Work to be completed
From the records below, extract only the lines running from the line with "Spermatozoa (PMID 31489793)" to the line with "- the compound results in decreased steroid", both lines included, reproducing them exactly.

(Stored entries)
- the compound affects serotonin metabolic process, in Hippocampus (PMID 23567477)
- the compound affects serotonin metabolic process, in Placenta (PMID 32071231)
- [the compound affects serotonin metabolic process] which results in decreased abundance of Serotonin, in Placenta (PMID 32071231)
- the compound results in increased serotonin metabolic process, in Hippocampus (PMID 23567477)
- the compound results in increased serotonin metabolic process, in Pons (PMID 23567477)
- the compound results in increased serotonin metabolic process, in Medulla Oblongata (PMID 23567477)
- [the compound co-treated with Stigmasterol] results in increased Sertoli cell development, in Seminiferous Tubules (PMID 30245210)
- the compound inhibits the reaction [GW 4064 results in increased Sertoli cell development], in Seminiferous Tubules (PMID 30245210)
- NR1H4 gene mutant form inhibits the reaction [[the compound co-treated with Stigmasterol] results in increased Sertoli cell development], in Seminiferous Tubules (PMID 30245210)
- [the compound co-treated with Stigmasterol] affects Sertoli cell proliferation, in Seminiferous Tubules (PMID 30245210)
- the compound results in decreased Sertoli cell proliferation, in Seminiferous Tubules (PMID 30245210)
- NR1H4 gene mutant form inhibits the reaction [[the compound co-treated with Stigmasterol] results in decreased Sertoli cell proliferation], in Seminiferous Tubules (PMID 30245210)
- NR1H4 gene mutant form inhibits the reaction [the compound results in decreased Sertoli cell proliferation], in Seminiferous Tubules (PMID 30245210)
- the compound results in decreased sex differentiation, in Septal Nuclei (PMID 27841950)
- the compound results in decreased sex differentiation, in Amygdala (PMID 27841950)
- the compound results in decreased sex differentiation, in Ventromedial Hypothalamic Nucleus (PMID 27841950)
- the compound results in decreased sex differentiation, in Hypothalamus, Anterior (PMID 27841950)
- [the compound results in decreased sex differentiation] which results in decreased expression of AVP protein, in Septal Nuclei (PMID 27841950)
- [the compound results in decreased sex differentiation] which results in decreased expression of AVP protein, in Amygdala (PMID 27841950)
- [the compound results in decreased sex differentiation] which results in decreased expression of ESR1 protein, in Septal Nuclei (PMID 27841950)
- [the compound results in decreased sex differentiation] which results in decreased expression of ESR1 protein, in Ventromedial Hypothalamic Nucleus (PMID 27841950)
- [the compound results in decreased sex differentiation] which results in increased expression of ESR1 protein, in Hypothalamus, Anterior (PMID 27841950)
- Ashwagandha inhibits the reaction [the compound results in decreased short-term memory] (PMID 31064381)
- the compound results in decreased short-term memory (PMID 31064381)
- the compound affects skeletal system development, in Skeleton (PMID 30321649)
- the compound affects social behavior (PMID 20691692, 28641223, 31188430)
- the compound results in increased social behavior, in Fetus (PMID 34049886)
- [diethyl phthalate co-treated with Dibutyl Phthalate co-treated with butylbenzyl phthalate co-treated with diisodecyl phthalate co-treated with bis(2-propylheptyl)phthalate co-treated with the compound co-treated with 3,5,6-trichloro-2-pyridinol co-treated with 3-phenoxybenzoic acid co-treated with Dichlorodiphenyl Dichloroethylene] results in decreased social behavior (PMID 32518293)
- the compound results in decreased somite development, in Embryo, Mammalian (PMID 31756439)
- the compound results in decreased somite development, in Embryo, Mammalian, Branchial Region (PMID 31756439)
- [Caffeine co-treated with the compound] affects somite development, in Embryo, Mammalian, Branchial Region (PMID 31756439)
- the compound results in decreased specification of segmental identity, mandibular segment, in Embryo, Mammalian (PMID 31756439)
- [Caffeine co-treated with the compound] results in decreased specification of segmental identity, mandibular segment, in Embryo, Mammalian, Branchial Region (PMID 31756439)
- the compound results in decreased specification of segmental identity, maxillary segment, in Embryo, Mammalian (PMID 31756439)
- [Caffeine co-treated with the compound] results in decreased specification of segmental identity, maxillary segment, in Embryo, Mammalian, Branchial Region (PMID 31756439)
- [the compound co-treated with Stigmasterol] results in decreased spermatid development, in Epididymis (PMID 30245210)
- NR1H4 gene mutant form inhibits the reaction [[the compound co-treated with Stigmasterol] results in decreased spermatid development], in Epididymis (PMID 30245210)
- [the compound co-treated with Stigmasterol] results in decreased spermatocyte division, in Testis (PMID 30245210)
- NR1H4 gene mutant form inhibits the reaction [[the compound co-treated with Stigmasterol] results in decreased spermatocyte division], in Testis (PMID 30245210)
- the compound affects spermatogenesis, in Testis (PMID 36451259, 38021376)
- the compound affects spermatogenesis, in Epididymis, Spermatozoa (PMID 38882385)
- [the compound affects spermatogenesis] which affects sperm flagellum, in Epididymis, Spermatozoa (PMID 38882385)
- [the compound affects spermatogenesis] which affects sperm head, in Epididymis, Spermatozoa (PMID 38882385)
- [the compound co-treated with Diethylhexyl Phthalate co-treated with diethyl phthalate co-treated with diisononyl phthalate co-treated with di-n-octyl phthalate co-treated with Dibutyl Phthalate co-treated with butylbenzyl phthalate co-treated with diisodecyl phthalate] results in decreased spermatogenesis, in Testis, Spermatozoa (PMID 37364641)
- the compound results in decreased spermatogenesis, in Testis (PMID 30275377, 31201698, 31532523)
- the compound results in decreased spermatogenesis, in Epididymis (PMID 31489793, 36315628)
- the compound results in decreased spermatogenesis, in Spermatocytes (PMID 22951085)
- the compound results in decreased spermatogenesis, in Spermatozoa (PMID 29741722)
- the compound results in decreased spermatogenesis, in Epididymis, Spermatozoa (PMID 32956838)
- the compound results in decreased sperm motility, in Testis (PMID 30321649)
- the compound results in decreased sperm motility, in Epididymis (PMID 36966614)
- the compound results in decreased sperm motility, in Spermatozoa (PMID 36347119, 38922122)
- the compound results in decreased sperm motility, in Epididymis, Spermatozoa (PMID 31489793)
- Flavonoids inhibits the reaction [the compound results in decreased sperm motility], in Epididymis (PMID 36966614)
- the compound affects spindle assembly, in Oocytes (PMID 28178360)
- Melatonin inhibits the reaction [the compound affects spindle assembly], in Oocytes (PMID 28178360)
- the compound results in decreased spindle assembly involved in female meiosis II, in Ovarian Follicle, Oocytes, Cells, Cultured (PMID 29958887)
- the compound results in decreased stem cell proliferation, in Testis, Adult Germline Stem Cells (PMID 35479511)
- the compound results in decreased steroid biosynthetic process, in Ovarian Follicle (PMID 24025742)
- the compound results in increased stress fiber assembly, in Breast, Cell Line, Tumor (PMID 25096985)
- the compound results in increased stress fiber assembly, in Mammary Glands, Animal, Breast, Cell Line, Tumor (PMID 37414130)
- the compound results in increased stress granule assembly, in Embryo, Mammalian, Fibroblasts (PMID 33431410)
- EIF2S1 protein mutant form inhibits the reaction [the compound results in increased stress granule assembly], in Embryo, Mammalian, Fibroblasts (PMID 33431410)
- the compound results in decreased succinate dehydrogenase (ubiquinone) activity, in Testis, Mitochondria (PMID 21840368)
- the compound results in decreased succinate dehydrogenase (ubiquinone) activity, in Liver, Mitochondria (PMID 31387175)
- Melatonin inhibits the reaction [the compound results in decreased succinate dehydrogenase (ubiquinone) activity], in Testis, Mitochondria (PMID 21840368)
- [the compound co-treated with Calcimycin] results in increased superoxide anion generation, in Carotid Arteries (PMID 25103225)
- the compound results in increased superoxide anion generation, in Carotid Arteries (PMID 25103225)
- [KN 93 co-treated with Losartan] inhibits the reaction [[the compound co-treated with Calcimycin] results in increased superoxide anion generation], in Carotid Arteries (PMID 25103225)
- KN 93 inhibits the reaction [[the compound co-treated with Calcimycin] results in increased superoxide anion generation], in Carotid Arteries (PMID 25103225)
- Losartan inhibits the reaction [[the compound co-treated with Calcimycin] results in increased superoxide anion generation], in Carotid Arteries (PMID 25103225)
- Ashwagandha inhibits the reaction [the compound results in decreased superoxide dismutase activity], in Hippocampus (PMID 31064381)
- the compound promotes the reaction [Dietary Fats results in decreased superoxide dismutase activity], in Liver (PMID 33265944)
- the compound results in decreased superoxide dismutase activity, in Liver (PMID 31387175)
- the compound results in decreased superoxide dismutase activity, in Sertoli Cells, Cell Line (PMID 22269103)
- the compound results in decreased superoxide dismutase activity, in Macrophages, Cell Line, Intracellular Space (PMID 31453682)
- the compound results in decreased superoxide dismutase activity, in Serum (PMID 31387175, 33173981)
- the compound results in decreased superoxide dismutase activity, in Colon (PMID 31387175, 33485121, 36633214)
- the compound results in decreased superoxide dismutase activity, in Hippocampus (PMID 31064381)
- the compound results in decreased superoxide dismutase activity, in Plasma (PMID 33485121)
- the compound results in decreased superoxide dismutase activity, in Spermatozoa (PMID 36966614)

Result of the exercise
- the compound results in decreased sperm motility, in Epididymis, Spermatozoa (PMID 31489793)
- Flavonoids inhibits the reaction [the compound results in decreased sperm motility], in Epididymis (PMID 36966614)
- the compound affects spindle assembly, in Oocytes (PMID 28178360)
- Melatonin inhibits the reaction [the compound affects spindle assembly], in Oocytes (PMID 28178360)
- the compound results in decreased spindle assembly involved in female meiosis II, in Ovarian Follicle, Oocytes, Cells, Cultured (PMID 29958887)
- the compound results in decreased stem cell proliferation, in Testis, Adult Germline Stem Cells (PMID 35479511)
- the compound results in decreased steroid biosynthetic process, in Ovarian Follicle (PMID 24025742)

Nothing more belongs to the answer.